Generally the simpler/more basic and descriptive the terms are, the more mileage I can get out of it. As one of my Chinese friends once quipped -- Chinese is a beautiful language for poetry and calligraphy, in part because it can be so vague and subjective, but for technical things, it can be a challenge at times.

@teajaygrey @jonny @klausfiend Also, the hardware design for the test jig: https://github.com/betrusted-io/betrusted-hardware/tree/main/testjig-v1

@teajaygrey @jonny @klausfiend fwiw I found that Rust is far too strict a language for doing factory tests.

Factory tests are super duper write-once code, with a tiny user base, constantly changing requirements, and you can afford to make lazy assumptions about your runtime environment (e.g. cloning an RPi or NUC image and pinning the versions for a decade).

Python ended up being a much better fit. The latest tester I did is here: https://github.com/betrusted-io/bootstrap-mainboard/blob/main/factory-firmware.py

I am much happier with this framework.

Here's how I stitch individual IRIS images together to create a full-chip composite using template matching and MSE cleanup:

https://www.bunniestudios.com/blog/2024/automated-stitching-of-chip-images/

This is the last post in my series of updates on the IRIS project. Thanks for reading!

Now, back to my happy place, hiding in my lab hacking on stuff~~ :blobcat:​

"Beware programmers that carry screwdrivers" -- a saying I heard as a solder jockey[1] in college.
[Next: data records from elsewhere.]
PHLOROGLUCINOL-DEG-PWY in an organism or community that the file does not name
Subsystem of agita_genomic (mishakula-group/Dechloromonas_agitata_GSM), a genome-scale metabolic model of an organism or community that the file does not name. It holds 5 reactions and 1 gene.

reaction | equation | compartment | EC | gene rule | PMID
rxn00875_c0: Butanoyl-CoA:acetate CoA-transferase | Acetate-c0 + Butyryl-CoA-c0 ⇌ Acetyl-CoA-c0 + Butyrate | cytosol | 2.8.3.1, 2.8.3.8 | NZ_KI912532_1_441467_439833 | -
ACACCT: Acetoacetyl-CoA:acetate CoA-transferase | Acetate-c0 + Acetoacetyl-CoA-c0 ⇌ Acetyl-CoA-c0 + Acetoacetate-c0 | cytosol | 2.8.3.1, 2.8.3.8 | NZ_KI912532_1_441467_439833 | -
rxn07623_c0: 3-hydroxy-5-oxohexanoyl-CoA:acetate CoA-transferase | H+-c0 + Acetyl-CoA-c0 + 3-Hydroxy-5-oxohexanoate ⇌ Acetate-c0 + 3-Hydroxy-5-oxohexanoyl-CoA | cytosol | 2.8.3.1, 2.8.3.8 | NZ_KI912532_1_441467_439833 | -
rxn05833_c0: Acyl-CoA:acetate CoA-transferase | Acetate-c0 + Acyl-CoA-c0 → H+-c0 + Acetyl-CoA-c0 + Alkanate | cytosol | 2.8.3.1, 2.8.3.8 | NZ_KI912532_1_441467_439833 | -
rxn08733_c0: Acetyl-CoA:hexanoate-CoA transferase | Acetyl-CoA-c0 + Hexanoate-c0 ⇌ Acetate-c0 + Hexanoyl-CoA | cytosol | 2.8.3.1, 2.8.3.8 | NZ_KI912532_1_441467_439833 | -
Intracellular source/sink in Acinetobacter baumannii strain 470.1737
Subsystem of iCN718 strain model 470.1737, a genome-scale metabolic model of Acinetobacter baumannii strain 470.1737. It holds 1 reaction.

Boundary reactions, cytosol, enters the system: Acyl carrier protein.
Phenylalanine metabolism in Salmonella enterica subsp enterica serovar Agona str 53 F 08
Subsystem of AGORA2 Salmonella enterica subsp enterica serovar Agona str 53 F 08, a genome-scale metabolic model of Salmonella enterica subsp enterica serovar Agona str 53 F 08, version 2.01. It holds 19 reactions and 30 genes.

1. 3-deoxy-D-arabino-heptulosonate 7-phosphate synthetase (DDPA), EC 4.1.2.15
   D-Erythrose 4-phosphate + Water + Phosphoenolpyruvate → 2-Dehydro-3-deoxy-D-arabino-heptonate 7-phosphate + hydrogenphosphate  (cytosol)
   Genes: unknown gene and (SA53_RS11940 or SA53_RS16990 or SA53_RS08165) and unknown gene

2. 3-dehydroquinate synthase (DHQS), EC 4.2.3.4
   2-Dehydro-3-deoxy-D-arabino-heptonate 7-phosphate → 3-Dehydroquinate + hydrogenphosphate  (cytosol)
   Genes: WP_000439824.1 or SA53_RS27615

3. 3-dehydroquinate dehydratase, irreversible (DHQTi), EC 4.2.1.10
   3-Dehydroquinate → 3-Dehydroshikimate + Water  (cytosol)
   Genes: SA53_RS11885

4. shikimate dehydrogenase (SHK3Dr), EC 1.1.1.25
   3-Dehydroshikimate + proton + Nicotinamide adenine dinucleotide phosphate - reduced ⇌ Nicotinamide adenine dinucleotide phosphate + Shikimate  (cytosol)
   Genes: SA53_RS27855 or SA53_RS11880 or WP_000166709.1 or SA53_RS24385 or WP_000451196.1 or WP_000383488.1

5. shikimate:NAD+ 3-oxidoreductase (SHK3OR)
   Nicotinamide adenine dinucleotide + Shikimate ⇌ 3-Dehydroshikimate + proton + Nicotinamide adenine dinucleotide - reduced  (cytosol)
   Genes: WP_000383488.1

6. shikimate kinase (SHKK), EC 2.7.1.71
   ATP + Shikimate → ADP + proton + Shikimate 5-phosphate  (cytosol)
   Genes: 1265676.3.2627_3.peg or 1265676.3.4608_1.peg

7. 3-phosphoshikimate 1-carboxyvinyltransferase (PSCVT), EC 2.5.1.19
   Phosphoenolpyruvate + Shikimate 5-phosphate ⇌ 5-O-(1-Carboxyvinyl)-3-phosphoshikimate + hydrogenphosphate  (cytosol)
   Genes: 1265676.3.2709_6.peg

8. chorismate synthase (CHORS), EC 4.2.3.5
   5-O-(1-Carboxyvinyl)-3-phosphoshikimate → chorismate + hydrogenphosphate  (cytosol)
   Genes: 1265676.3.189.peg

9. chorismate mutase (CHORM), EC 5.4.99.5
   chorismate → Prephenate  (cytosol)
   Genes: 1265676.3.2249_10_13.peg or 1265676.3.2251_10_23.peg

10. L-arogenate aminotransferase (LAGAT)
   L-Arogenate + 2-Oxoglutarate ⇌ L-glutamate + Prephenate  (cytosol)
   Genes: WP_000581214.1 or SA53_RS23180

11. Phenylalanine Transaminase (PHETA1), EC 2.6.1.1, 2.6.1.42, 2.6.1.5, 2.6.1.57, 2.6.1.58, 2.6.1.9
   2-Oxoglutarate + L-phenylalanine ⇌ L-glutamate + keto-phenylpyruvate  (cytosol)
   Genes: 1265676.3.2449_21.peg or 1265676.3.2729_21.peg or 1265676.3.3205_20.peg or 1265676.3.3489_16.peg

12. L-arogenate:2-oxoglutarate aminotransferase (LARGNAT), EC 2.6.1.57
   L-Arogenate + Oxaloacetate ⇌ L-aspartate + Prephenate  (cytosol)
   Genes: 1265676.3.2449_21.peg or 1265676.3.2729_21.peg or 1265676.3.3205_20.peg or 1265676.3.3489_16.peg

13. prephenate dehydratase (PPNDH), EC 4.2.1.51
   proton + Prephenate → Carbon dioxide + Water + keto-phenylpyruvate  (cytosol)
   Genes: 1265676.3.2249_10_13.peg

14. L-quinate:NADP+ 3-oxidoreductase (QUI3OR)
   Nicotinamide adenine dinucleotide phosphate + Quinate ⇌ 3-Dehydroquinate + proton + Nicotinamide adenine dinucleotide phosphate - reduced  (cytosol)
   Genes: WP_000383488.1

15. Quinate:NAD+ 5-oxidoreductase (QUI5OR)
   Nicotinamide adenine dinucleotide + Quinate ⇌ 3-Dehydroquinate + proton + Nicotinamide adenine dinucleotide - reduced  (cytosol)
   Genes: WP_000383488.1

16. 2-hydroxy-6-ketonona-2,4-dienedioic acid hydrolase (HKNDDH), EC 3.7.1.-
   Water + 2-Hydroxy-6-oxonona-2,4-diene-1,9-dioate → proton + 2-Oxopent-4-enoate + Succinate  (cytosol)
   Genes: WP_001098923.1 or SA53_RS21500

17. 2-hydroxy-6-ketononotrienedioate hydrolase (HKNTDH), EC 3.7.1.14
   Water + 2-hydroxy-6-ketononatrienedioate → Fumarate + proton + 2-Oxopent-4-enoate  (cytosol)
   Genes: WP_001098923.1 or SA53_RS21500

18. L-Phenylalanine Carboxy-Lyase (PHYCBOXL), EC 4.1.1.28, 4.1.1.53
   proton + L-phenylalanine → Carbon dioxide + 2-phenylethanamine  (cytosol)
   Genes: WP_001005548.1 or SA53_RS22770

19. L-Phenylalanine ammonia-lyase (PhAL)
   L-phenylalanine ⇌ trans-Cinnamate + Ammonium  (cytosol)
   Genes: WP_001095229.1 or SA53_RS26000

Genes: 1265676.3.2249_10_13.peg, 1265676.3.2251_10_23.peg, 1265676.3.189.peg, SA53_RS11940, SA53_RS16990, SA53_RS08165, WP_000439824.1, SA53_RS27615, SA53_RS11885, WP_001098923.1, SA53_RS21500, WP_000581214.1, SA53_RS23180, 1265676.3.2449_21.peg, 1265676.3.2729_21.peg, 1265676.3.3205_20.peg, 1265676.3.3489_16.peg, WP_001005548.1, SA53_RS22770, 1265676.3.2709_6.peg, WP_001095229.1, SA53_RS26000, WP_000383488.1, SA53_RS27855, SA53_RS11880, WP_000166709.1, SA53_RS24385, WP_000451196.1, 1265676.3.2627_3.peg, 1265676.3.4608_1.peg
Path2Models BMID000000141385: Galactose metabolism
Organism: Campylobacter fetus subsp. fetus (strain 82-40)
3 reactions and 3 genes.
The model assigns no subsystems; reactions are grouped by the KEGG pathway of their KEGG reaction. Arrows are two-way because the pipeline did not curate directions.

1. alpha-D-Glucose 1-phosphate 1,6-phosphomutase, EC 5.4.2.10, 5.4.2.2, 5.4.2.5, 5.4.2.6, 5.4.2.8
   alpha-D-glucose 6-phosphate(2-) <=> alpha-D-glucose 1-phosphate(2-)  (intracellular)
   Genes: CFF8240_0102

2. UTP:alpha-D-glucose-1-phosphate uridylyltransferase, EC 2.7.7.9
   H(+) + diphosphate(3-) + UDP-D-glucose(2-) <=> H(+) + UTP (3-) + alpha-D-glucose 1-phosphate(2-)  (intracellular)
   Genes: CFF8240_0078

3. UDP-glucose 4-epimerase, EC 5.1.3.2
   UDP-D-glucose(2-) <=> UDP-alpha-D-galactose  (intracellular)
   Genes: CFF8240_1392

Genes: CFF8240_0102, CFF8240_0078, CFF8240_1392
EMBL GEMs Lactobacillus paracasei subsp paracasei JCM 8130: Alanine and Aspartate Metabolism
Organism: Lactobacillus paracasei subsp paracasei JCM 8130
5 reactions and 6 genes.
The model file names no subsystems; reactions are grouped by the subsystem or pathway that their identifiers have in BiGG, VMH, KEGG or MetaCyc.

reaction | equation | compartment | EC | gene rule | PMID
ALAR: Alanine racemase | L-Alanine <-> D-Alanine | cytosol | 5.1.1.1 | WP_003662696.1 | -
ASNN: L-asparaginase | L-Asparagine + H2O -> L-Aspartate + Ammonium | cytosol | 3.5.1.38 | WP_016383532.1 | -
ASNS1: Asparagine synthase (glutamine-hydrolysing) | L-Aspartate + ATP + L-Glutamine + H2O -> AMP + L-Asparagine + L-Glutamate + H+ + Diphosphate | cytosol | 6.3.5.4 | WP_003661952.1 or WP_032780988.1 | -
ASPTA: Aspartate transaminase | 2-Oxoglutarate + L-Aspartate <-> L-Glutamate + Oxaloacetate | cytosol | 2.6.1.1 | WP_003594539.1 | -
ASPT: L-aspartase | L-Aspartate -> Fumarate + Ammonium | cytosol | 4.3.1.1 | WP_003662365.1 | -
24. 3-oxoacyl-[acyl-carrier-protein] reductase (n-C14_0) (3OAR140), EC 1.1.1.100, 2.3.1.-, 2.3.1.85
   H+ + NADPH + 3-Oxotetradecanoyl-[acyl-carrier protein] -> (R)-3-Hydroxytetradecanoyl-[acyl-carrier protein] + NADP+  (cytosol)

25. 3-hydroxyacyl-[acyl-carrier-protein] dehydratase (n-C14_0) (3HAD140), EC 2.3.1.-, 2.3.1.85, 2.3.1.86
   (R)-3-Hydroxytetradecanoyl-[acyl-carrier protein] -> H2O + trans-Tetradec-2-enoyl-[acyl-carrier protein]  (cytosol)

26. enoyl-[acyl-carrier-protein] reductase (NADPH) (n-C14_0) (EAR140y), EC 2.3.1.86
   H+ + trans-Tetradec-2-enoyl-[acyl-carrier protein] + NADPH -> NADP+ + Myristoyl-ACP (n-C14_0ACP)  (cytosol)

27. 3-oxoacyl-[acyl-carrier-protein] synthase (n-C16_0) (3OAS160), EC 2.3.1.86
   H+ + Malonyl-[acyl-carrier protein] + Myristoyl-ACP (n-C14_0ACP) -> CO2 + 3-Oxohexadecanoyl-[acyl-carrier protein] + acyl carrier protein  (cytosol)

28. 3-oxoacyl-[acyl-carrier-protein] reductase (n-C16_0) (3OAR160), EC 1.1.1.100, 2.3.1.-, 2.3.1.85
   H+ + NADPH + 3-Oxohexadecanoyl-[acyl-carrier protein] <-> R-3-hydroxypalmitoyl-[acyl-carrier protein] + NADP+  (cytosol)

29. 3-hydroxyacyl-[acyl-carrier-protein] dehydratase (n-C16_0) (3HAD160), EC 2.3.1.-, 2.3.1.85, 2.3.1.86
   R-3-hydroxypalmitoyl-[acyl-carrier protein] -> H2O + trans-Hexadec-2-enoyl-[acyl-carrier protein]  (cytosol)

30. enoyl-[acyl-carrier-protein] reductase (NADPH) (n-C16_0) (EAR160y), EC 1.3.1.10
   H+ + trans-Hexadec-2-enoyl-[acyl-carrier protein] + NADPH -> NADP+ + Palmitoyl-ACP (n-C16_0ACP)  (cytosol)

31. 3-oxoacyl-[acyl-carrier-protein] synthase (n-C18_0) (3OAS180), EC 2.3.1.41
   H+ + Malonyl-[acyl-carrier protein] + Palmitoyl-ACP (n-C16_0ACP) -> CO2 + 3-Oxooctadecanoyl-[acyl-carrier protein] + acyl carrier protein  (cytosol)

32. 3-oxoacyl-[acyl-carrier-protein] reductase (n-C18_0) (3OAR180), EC 1.1.1.100
   H+ + NADPH + 3-Oxooctadecanoyl-[acyl-carrier protein] -> (R)-3-Hydroxyoctadecanoyl-[acyl-carrier protein] + NADP+  (cytosol)

33. 3-hydroxyacyl-[acyl-carrier-protein] dehydratase (n-C18_0) (3HAD180), EC 2.3.1.-, 4.2.1.-, 4.2.1.61
   (R)-3-Hydroxyoctadecanoyl-[acyl-carrier protein] -> H2O + trans-octadec-2-enoyl-[acyl-carrier protein]  (cytosol)

34. enoyl-[acyl-carrier-protein] reductase (NADPH) (n-C18_0) (EAR180y), EC 1.3.1.10
   H+ + trans-octadec-2-enoyl-[acyl-carrier protein] + NADPH -> NADP+ + Octadecanoyl-ACP (n-C18_0ACP)  (cytosol)

35. trans-2-decenoyl-ACP isomerase (T2DECAI)
   trans-Dec-2-enoyl-[acyl-carrier protein] <-> cis-dec-3-enoyl-[acyl-carrier protein] (n-C10_1)  (cytosol)

36. 3-oxoacyl-[acyl-carrier-protein] synthase (n-C12_1) (3OAS121), EC 2.3.1.41
   H+ + Malonyl-[acyl-carrier protein] + cis-dec-3-enoyl-[acyl-carrier protein] (n-C10_1) -> CO2 + 3-oxo-cis-dodec-5-enoyl-[acyl-carrier protein] + acyl carrier protein  (cytosol)

37. 3-oxoacyl-[acyl-carrier-protein] reductase (n-C12_1) (3OAR121), EC 1.1.1.100
   H+ + NADPH + 3-oxo-cis-dodec-5-enoyl-[acyl-carrier protein] -> (R)-3-hydroxy-cis-dodec-5-enoyl-[acyl-carrier protein] + NADP+  (cytosol)

38. 3-hydroxyacyl-[acyl-carrier-protein] dehydratase (n-C12_1) (3HAD121), EC 4.2.1.61
   (R)-3-hydroxy-cis-dodec-5-enoyl-[acyl-carrier protein] -> H2O + trans-3-cis-5-dodecenoyl-[acyl-carrier protein]  (cytosol)

39. enoyl-[acyl-carrier-protein] reductase (NADPH) (n-C12_1) (EAR121y), EC 1.3.1.10
   H+ + trans-3-cis-5-dodecenoyl-[acyl-carrier protein] + NADPH -> NADP+ + cis-dodec-5-enoyl-[acyl-carrier protein] (n-C12_1)  (cytosol)

40. 3-oxoacyl-[acyl-carrier-protein] synthase (n-C14_1) (3OAS141), EC 2.3.1.41
   H+ + Malonyl-[acyl-carrier protein] + cis-dodec-5-enoyl-[acyl-carrier protein] (n-C12_1) -> CO2 + 3-oxo-cis-myristol-7-eoyl-[acyl-carrier protein] + acyl carrier protein  (cytosol)

41. 3-oxoacyl-[acyl-carrier-protein] reductase (n-C14_1) (3OAR141), EC 1.1.1.100
   H+ + NADPH + 3-oxo-cis-myristol-7-eoyl-[acyl-carrier protein] -> (R)-3-hydroxy-cis-myristol-7-eoyl-[acyl-carrier protein] + NADP+  (cytosol)

42. 3-hydroxyacyl-[acyl-carrier-protein] dehydratase (n-C14_1) (3HAD141), EC 4.2.1.61
   (R)-3-hydroxy-cis-myristol-7-eoyl-[acyl-carrier protein] -> H2O + trans-3-cis-7-myristoleoyl-[acyl-carrier protein]  (cytosol)

43. enoyl-[acyl-carrier-protein] reductase (NADPH) (n-C14_1) (EAR141y), EC 1.3.1.10
   H+ + trans-3-cis-7-myristoleoyl-[acyl-carrier protein] + NADPH -> NADP+ + cis-tetradec-7-enoyl-[acyl-carrier protein] (n-C14_1)  (cytosol)

44. 3-oxoacyl-[acyl-carrier-protein] synthase (n-C16_1) (3OAS161), EC 2.3.1.41
   H+ + Malonyl-[acyl-carrier protein] + cis-tetradec-7-enoyl-[acyl-carrier protein] (n-C14_1) -> CO2 + 3-oxo-cis-palm-9-eoyl-[acyl-carrier protein] + acyl carrier protein  (cytosol)

45. 3-oxoacyl-[acyl-carrier-protein] reductase (n-C16_1) (3OAR161), EC 1.1.1.100
   H+ + NADPH + 3-oxo-cis-palm-9-eoyl-[acyl-carrier protein] -> (R)-3-hydroxy-cis-palm-9-eoyl-[acyl-carrier protein] + NADP+  (cytosol)

46. 3-hydroxyacyl-[acyl-carrier-protein] dehydratase (n-C16_1) (3HAD161), EC 4.2.1.61
   (R)-3-hydroxy-cis-palm-9-eoyl-[acyl-carrier protein] -> H2O + trans-3-cis-9-palmitoleoyl-[acyl-carrier protein]  (cytosol)

47. enoyl-[acyl-carrier-protein] reductase (NADPH) (n-C16_1) (EAR161y), EC 1.3.1.10
   H+ + trans-3-cis-9-palmitoleoyl-[acyl-carrier protein] + NADPH -> NADP+ + cis-hexadec-9-enoyl-[acyl-carrier protein] (n-C16_1)  (cytosol)

48. 3-oxoacyl-[acyl-carrier-protein] synthase (n-C18_1) (3OAS181), EC 2.3.1.179
   H+ + Malonyl-[acyl-carrier protein] + cis-hexadec-9-enoyl-[acyl-carrier protein] (n-C16_1) -> CO2 + 3-oxo-cis-vacc-11-enoyl-[acyl-carrier protein] + acyl carrier protein  (cytosol)

49. 3-oxoacyl-[acyl-carrier-protein] reductase (n-C18_1) (3OAR181), EC 1.1.1.100
   H+ + NADPH + 3-oxo-cis-vacc-11-enoyl-[acyl-carrier protein] -> (R)-3-hydroxy-cis-vacc-11-enoyl-[acyl-carrier protein] + NADP+  (cytosol)

50. 3-hydroxyacyl-[acyl-carrier-protein] dehydratase (n-C18_1) (3HAD181), EC 4.2.1.61
   (R)-3-hydroxy-cis-vacc-11-enoyl-[acyl-carrier protein] -> H2O + trans-3-cis-11-vacceoyl-[acyl-carrier protein]  (cytosol)

51. enoyl-[acyl-carrier-protein] reductase (NADPH) (n-C18_1) (EAR181y), EC 1.3.1.10
   H+ + trans-3-cis-11-vacceoyl-[acyl-carrier protein] + NADPH -> NADP+ + cis-octadec-11-enoyl-[acyl-carrier protein] (n-C18_1)  (cytosol)

52. D-alanine-D-alanine ligase (reversible) (ALAALAr), EC 6.3.2.4
   ATP + 2 D-Alanine <-> ADP + H+ + Phosphate + D-Alanyl-D-alanine  (cytosol)

53. UDP-N-acetylmuramoyl-L-alanyl-D-glutamyl-meso-2,6-diaminopimeloyl-D-alanyl-D-alanine synthetase (UGMDDS), EC 6.3.2.10
   ATP + D-Alanyl-D-alanine + UDP-N-acetylmuramoyl-L-alanyl-D-gamma-glutamyl-meso-2,6-diaminopimelate -> ADP + H+ + Phosphate + UDP-N-acetylmuramoyl-L-alanyl-D-glutamyl-meso-2,6-diaminopimeloyl-D-alanyl-D-alanine  (cytosol)

54. phospho-N-acetylmuramoyl-pentapeptide-transferase (meso-2,6-diaminopimelate) (PAPPT3), EC 2.7.8.13
   Undecaprenyl phosphate + UDP-N-acetylmuramoyl-L-alanyl-D-glutamyl-meso-2,6-diaminopimeloyl-D-alanyl-D-alanine -> UMP + Undecaprenyl-diphospho-N-acetylmuramoyl-L-alanyl-D-glutamyl-meso-2,6-diaminopimeloyl-D-alanyl-D-alanine  (cytosol)

55. UDP-N-acetylglucosamine-N-acetylmuramyl-(pentapeptide)pyrophosphoryl-undecaprenol N-acetylglucosamine transferase (UAGPT3), EC 2.4.1.227
   Undecaprenyl-diphospho-N-acetylmuramoyl-L-alanyl-D-glutamyl-meso-2,6-diaminopimeloyl-D-alanyl-D-alanine + UDP-N-acetyl-D-glucosamine -> H+ + UDP + Undecaprenyl-diphospho-N-acetylmuramoyl-(N-acetylglucosamine)-L-ala-D-glu-meso-2,6-diaminopimeloyl-D-ala-D-ala  (cytosol)

56. mannose-1-phosphate guanylyltransferase(GDP) (MAN1PT2), EC 2.7.7.22
   H+ + GDP + D-Mannose 1-phosphate -> Phosphate + GDP-D-mannose  (cytosol)

57. GDP-D-mannose dehydratase (GMAND), EC 4.2.1.47
   GDP-D-mannose -> H2O + GDP-4-dehydro-6-deoxy-D-mannose  (cytosol)

58. undecaprenyl-diphosphatase (UDCPDP)
   H2O + Undecaprenyl diphosphate -> H+ + Phosphate + Undecaprenyl phosphate  (cytosol)

59. glucose-1-phosphate thymidylyltransferase (G1PTT), EC 2.7.7.24
   H+ + dTTP + D-Glucose 1-phosphate -> Diphosphate + dTDPglucose  (cytosol)

60. dTDPglucose 4,6-dehydratase (TDPGDH), EC 4.2.1.46
   dTDPglucose -> H2O + dTDP-4-dehydro-6-deoxy-D-glucose  (cytosol)

61. dTDP-4-dehydrorhamnose 3,5-epimerase (TDPDRE), EC 5.1.3.13
   dTDP-4-dehydro-6-deoxy-D-glucose -> dTDP-4-dehydro-6-deoxy-L-mannose  (cytosol)

62. dTDP-4-dehydrorhamnose reductase (TDPDRR), EC 1.1.1.133
   H+ + NADPH + dTDP-4-dehydro-6-deoxy-L-mannose -> NADP+ + dTDP-L-rhamnose  (cytosol)

63. myo-inositol 1-phosphatase (MI1PP), EC 3.1.3.25
   H2O + 1D-myo-Inositol 1-phosphate -> Phosphate + myo-Inositol  (cytosol)

64. glucosamine-1-phosphate N-acetyltransferase (G1PACT), EC 2.3.1.157, 2.3.1.4
   Acetyl-CoA + D-Glucosamine 1-phosphate -> H+ + CoA + N-Acetyl-D-glucosamine 1-phosphate  (cytosol)

65. UDP-N-acetylglucosamine diphosphorylase (UAGDP), EC 2.7.7.23
   H+ + UTP + N-Acetyl-D-glucosamine 1-phosphate -> Diphosphate + UDP-N-acetyl-D-glucosamine  (cytosol)

66. UDP-N-acetylglucosamine 1-carboxyvinyltransferase (UAGCVT), EC 2.5.1.7
   Phosphoenolpyruvate + UDP-N-acetyl-D-glucosamine -> Phosphate + UDP-N-acetyl-3-O-(1-carboxyvinyl)-D-glucosamine  (cytosol)

67. UDP-N-acetylenolpyruvoylglucosamine reductase (UAPGR), EC 1.3.1.98
   H+ + NADPH + UDP-N-acetyl-3-O-(1-carboxyvinyl)-D-glucosamine -> NADP+ + UDP-N-acetylmuramate  (cytosol)

68. UDP-N-acetylmuramoyl-L-alanine synthetase (UAMAS), EC 6.3.2.8
   ATP + L-Alanine + UDP-N-acetylmuramate -> ADP + H+ + Phosphate + UDP-N-acetylmuramoyl-L-alanine  (cytosol)

69. UDP-N-acetylmuramoyl-L-alanyl-D-glutamate synthetase (UAMAGS), EC 6.3.2.9
   ATP + D-Glutamate + UDP-N-acetylmuramoyl-L-alanine -> ADP + H+ + Phosphate + UDP-N-acetylmuramoyl-L-alanyl-D-glutamate  (cytosol)

70. UDP-N-acetylmuramoyl-L-alanyl-D-glutamyl-meso-2,6-diaminopimelate synthetase (UAAGDS), EC 6.3.2.13
   ATP + meso-2,6-Diaminoheptanedioate + UDP-N-acetylmuramoyl-L-alanyl-D-glutamate -> ADP + H+ + Phosphate + UDP-N-acetylmuramoyl-L-alanyl-D-gamma-glutamyl-meso-2,6-diaminopimelate  (cytosol)
SRR9205684.asm1 (Gibbons-Lab/2021_microbiome_course_data): Glycine, serine and threonine metabolism
Organism: an organism or community that the file does not name
7 reactions and 8 genes.
The model file names no subsystems; reactions are grouped by the subsystem or pathway that their identifiers have in BiGG, VMH, KEGG or MetaCyc.

1. ALAS
   Glycine + H+ + Succinyl-CoA ⇌ 5-Amino-4-oxopentanoate + CO2 + CoA  (cytosol)

2. CHOLD3
   Choline + NADP+ → Betaine aldehyde + H+ + NADPH  (cytosol)
   Genes: k141_92_96

3. Glycine-cleavage complex (GCCa), EC 1.4.4.2
   Glycine + H+ + Lipoylprotein S2X → S Aminomethyldihydrolipoylprotein CH6NS2X + CO2  (cytosol)
   Genes: k141_73_31 or (k141_47_258 and k141_73_31) or (k141_111_90 and k141_115_226 and k141_73_31)

4. 2-Oxobutanoate dehydrogenase, cytosolic (OBDHc)
   2-Oxobutanoate + CoA + NAD+ → CO2 + NADH + Propanoyl-CoA  (cytosol)
   Genes: k141_100_69 or k141_111_90

5. SERDA
   L-Serine → 2-aminoprop-2-enoate + H2O + H+  (cytosol)
   Genes: k141_47_194

6. APDH
   2-aminoprop-2-enoate + H2O + H+ → Ammonium + Pyruvate  (cytosol)

7. Serine racemase (SERR), EC 5.1.1.10, 5.1.1.18
   L-Serine ⇌ D-Serine  (cytosol)
   Genes: k141_131_46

The inverse is also true, "beware the code of hardware engineers".

That being said, the world's changed a lot since then (30 years now 😱). It's hard to find a modern hardware project that isn't intimately intertwined with huge piles of code. Somehow, days pass and my soldering iron lays cold while I churn out pages of Python and Rust code.

I share my experiences writing one such pile, the control and auto-focus software for IRIS, here: https://www.bunniestudios.com/blog/2024/control-and-autofocus-software-for-chip-level-microscopy/

"Beware the code of hardware engineers". Don't say you haven't been warned!

[1] solder jockey was the moniker bestowed upon undergrads hired to assemble circuit boards for grad students in that particular lab. Minimum-wage labor, but damn, I learned a lot of skills that I use to this day.

Details of IRIS's 2-axis, multi-head light positioner design are now up at https://www.bunniestudios.com/blog/2024/a-2-axis-multihead-light-positioner/

This was by far the most complex mechanical design I've done. Being able to cut, paste, and mashup with the underlying Jubilee3D motion platform's design source was key to everything working so smoothly on the first try. OSHW FTW!